Kenneth Borthwick CBE DL JP (4 November 1915 - 30 August 2017) was a 20th-century Scottish businessman and Conservative Party politician who served as Lord Provost of Edinburgh from 1977 to 1980 and as Chairman of the 1986 Commonwealth Games.

==Life==
He was born in Leith in the final months of 1915. He was educated at Hermitage Primary School south of Leith Links, then, due to his father's death, won a place at George Heriot's School as a foundationer. He joined the Aberdeen police force in 1935 and served there for 12 years, also serving in the Second World War as a navigator in the RAF.
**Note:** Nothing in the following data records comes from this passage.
Data on one enzyme class from the literature (BRENDA) (part 4 of 4)
Reaction: CO + H2O + 2 oxidized ferredoxin = CO2 + 2 reduced ferredoxin + 2 H+
Specific activity in Ferroglobus placidus: 0.1 µmol/min/mg (pH 7.5, 65°C) [Vorholt 1997]
Function in Ferroglobus placidus: physiological function (the enzyme is involved in autotrophic CO2 fixation, carbon monoxide dehydrogenase pathway) [Vorholt 1997]
pH optimum in Ferroglobus placidus: 7.5 (assay at) [Vorholt 1997]
Temperature optimum in Ferroglobus placidus: 65 °C (assay at) [Vorholt 1997]
Function in archaeon / bacterium: evolution (phylogenomic study of monoxide dehydrogenase/acetyl-CoA synthase (CODH/ACS) in over 6400 archaeal and bacterial genomes. The CODH/ACS complex displays astounding conservation and vertical inheritance over geological times. Rare intradomain and interdomain transfer events might tie into important functional transitions, including the acquisition of CODH/ACS in some archaeal methanogens not known to fix carbon, the tinkering of the complex in a clade of model bacterial acetogens, or emergence of archaeal-bacterial hybrid complexes. Presence of a CODH/ACS complex with at least four subunits in the last universal common ancestor. Different scenarios on the possible role of ancestral CODH/ACS are discussed) [Adam 2018]; metabolism (carbon monoxide dehydrogenase/acetyl-CoA synthase (CODH/ACS) is a five-subunit enzyme complex responsible for the carbonyl branch of the Wood-Ljungdahl (WL) pathway, considered one of the most ancient metabolisms for anaerobic carbon fixation) [Adam 2018]
Substrates and products in Roseibium aggregatum: CO + H2O + acceptor -> CO2 + reduced acceptor [Weber 2007]
Inhibitors (-) in Roseibium aggregatum: D-glucose (partially inhibited by incubation with 0.5 mM exogenous D-glucose) [Weber 2007]
Natural substrates and products in Mycobacterium sp. JC1 DSM 3803: CO + H2O + acceptor -> CO2 + reduced acceptor [Oh 2010, Song 2010]
Substrates and products in Mycobacterium sp. JC1 DSM 3803: CO + H2O + oxidized 2-(4-iodophenyl)-3-(4-nitrophenyl)-2H-tetrazolium chloride -> CO2 + reduced 2-(4-iodophenyl)-3-(4-nitrophenyl)-2H-tetrazolium chloride [Oh 2010, Song 2010]
Substrates and products in Aeropyrum pernix TB5: CO + H2O + methyl viologen -> CO2 + reduced methyl viologen + H+ [Nishimura 2010]; CO + H2O + NAD+ -> CO2 + NADH + H+ (the specific activity is increased by approximately 20% with NAD+ as the electron acceptor compared to methyl viologen) [Nishimura 2010]; CO + H2O + NADP+ -> CO2 + NADPH + H+ (the specific activity is increased by approximately 20% with NADP+ as the electron acceptor compared to methyl viologen) [Nishimura 2010]
Substrates and products in Methanosarcina thermophila TM-1: CO + H2O + FAD -> CO2 + FADH2 (at 15% of the specific activity compared to methyl viologen) [Terlesky 1986]; CO + H2O + FMN -> CO2 + FMNH2 (at 15% of the specific activity compared to methyl viologen) [Terlesky 1986]; CO + H2O + oxidized methyl viologen -> CO2 + reduced methyl viologen (no enzyme with cofactor F420) [Terlesky 1986]
Reaction and mechanism in Clostridium pasteurianum: CO + H2O + 2 oxidized ferredoxin = CO2 + 2 reduced ferredoxin + 2 H+ (CO may react with OH- rather than with H2O) [Fuchs 1986]
Substrates and products in Clostridium pasteurianum: CO + H2O + methyl viologen -> CO2 + reduced methyl viologen [Fuchs 1986]
Natural substrates and products in Autotrophic methanogenic bacterium: CO + H2O + electron acceptor -> ? (the enzyme is required for autotrophic CO2 fixation in methanogens, the enzyme is also involved in methanogenesis from acetate, not required for methanogenesis) [Bott 1985]
Specific activity in Autotrophic methanogenic bacterium: 0.4 µmol/min/mg (enzyme activity in cell extracts) [Bott 1985]
Substrates and products in Stappia carboxidovorans: CO + H2O + acceptor -> CO2 + reduced acceptor [Weber 2007]
Substrates and products in Stappia conradae: CO + H2O + acceptor -> CO2 + reduced acceptor [Weber 2007]
Substrates and products in Stappia kahanamokuae: CO + H2O + acceptor -> CO2 + reduced acceptor [Weber 2007]
Substrates and products in Stappia meyerae: CO + H2O + acceptor -> CO2 + reduced acceptor [Weber 2007]
Substrates and products in Stappia sp.: CO + H2O + acceptor -> CO2 + reduced acceptor [Weber 2007]
Substrates and products in Stappia sp. KB812: CO + H2O + acceptor -> CO2 + reduced acceptor [Weber 2007]
Substrates and products in Stappia sp. M8: CO + H2O + acceptor -> CO2 + reduced acceptor [Weber 2007]
Substrates and products in Stappia stellulata: CO + H2O + acceptor -> CO2 + reduced acceptor [Weber 2007]
Natural substrates and products in Carboxydothermus hydrogenoformans DSM 6008: CO + H2O + acceptor -> CO2 + reduced acceptor [Inoue 2011]
Substrates and products in Carboxydothermus hydrogenoformans DSM 6008: CO + H2O + methyl viologen -> CO2 + reduced methyl viologen [Inoue 2011]
Variants in Methanococcus maripaludis: more than threefold induction of enzyme activity and increase in enzyme expression, as well as pyruvate oxidoreductase activity and expression, in a mutant lacking the membrane-bound energy-conserving hydrogenase Ehb [Porat 2006]
Substrates and products in Stappia sp. KB902: CO + H2O + acceptor -> CO2 + reduced acceptor [Weber 2007]
Substrates and products in Mycobacterium sp. DSM 3803 / JC1 / Mycobacterium tuberculosis H37Ra / ATCC 25177 / Mycobacterium tuberculosis TMC 326 / H37Ra-INH-R / ATCC 35835: CO + H2O + 2-(4-iodophenyl)-3-(4-nitrophenyl)-2H-tetrazolium chloride -> CO2 + reduced 2-(4-iodophenyl)-3-(4-nitrophenyl)-2H-tetrazolium chloride [Park 2007]
Substrates and products in Carboxydothermus hydrogenoformans Z-2901 / DSM 6008: CO + H2O + methyl viologen -> CO2 + reduced methyl viologen [Ha 2007]
Substrates and products in Archaeoglobus fulgidus 7324: CO + H2O + oxidized methyl viologen -> CO2 + reduced methyl viologen [Beeder 1994]
Substrates and products in Citrobacter amalonaticus Y19: CO + H2O + oxidized methyl viologen -> CO2 + reduced methyl viologen + H+ [Sundara Sekar 2014]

In 1947 he emigrated to South Africa with his young family, setting up business as a confectioner, but returned to Scotland in 1956, to avoid his children being educated in the apartheid system. He then became interested in local politics, representing Portobello on Edinburgh Corporation, Lothian Regional Council and Edinburgh District Council, first as a Progressive and then, after 1974, as a Conservative. During this period he did much to promote sport in the city, helping to create both the Commonwealth Pool and Hillend Ski Centre.

In 1977 Borthwick was elected Lord Provost of the city. He retired from Edinburgh District Council in 1980, then taking on the role of Honorary Consul of Malawi. He was also Dean of the Edinburgh and Leith Consular Corps. In 1986 he was appointed Chairman of the Commonwealth Games. However this Games was heavily affected by boycotts due to Britain's alleged collusion with South Africa's apartheid scheme.

He died peacefully at Edinburgh Royal Infirmary on 30 August 2017 aged 101. He was Edinburgh's longest-lived Lord Provost.

==Family==
In 1942 he married Irene (d.2009). They had three children, Gilroy, Jean and Andrew. Their son Gilroy (Gil) Borthwick (1946–1999) was a talented rugby player.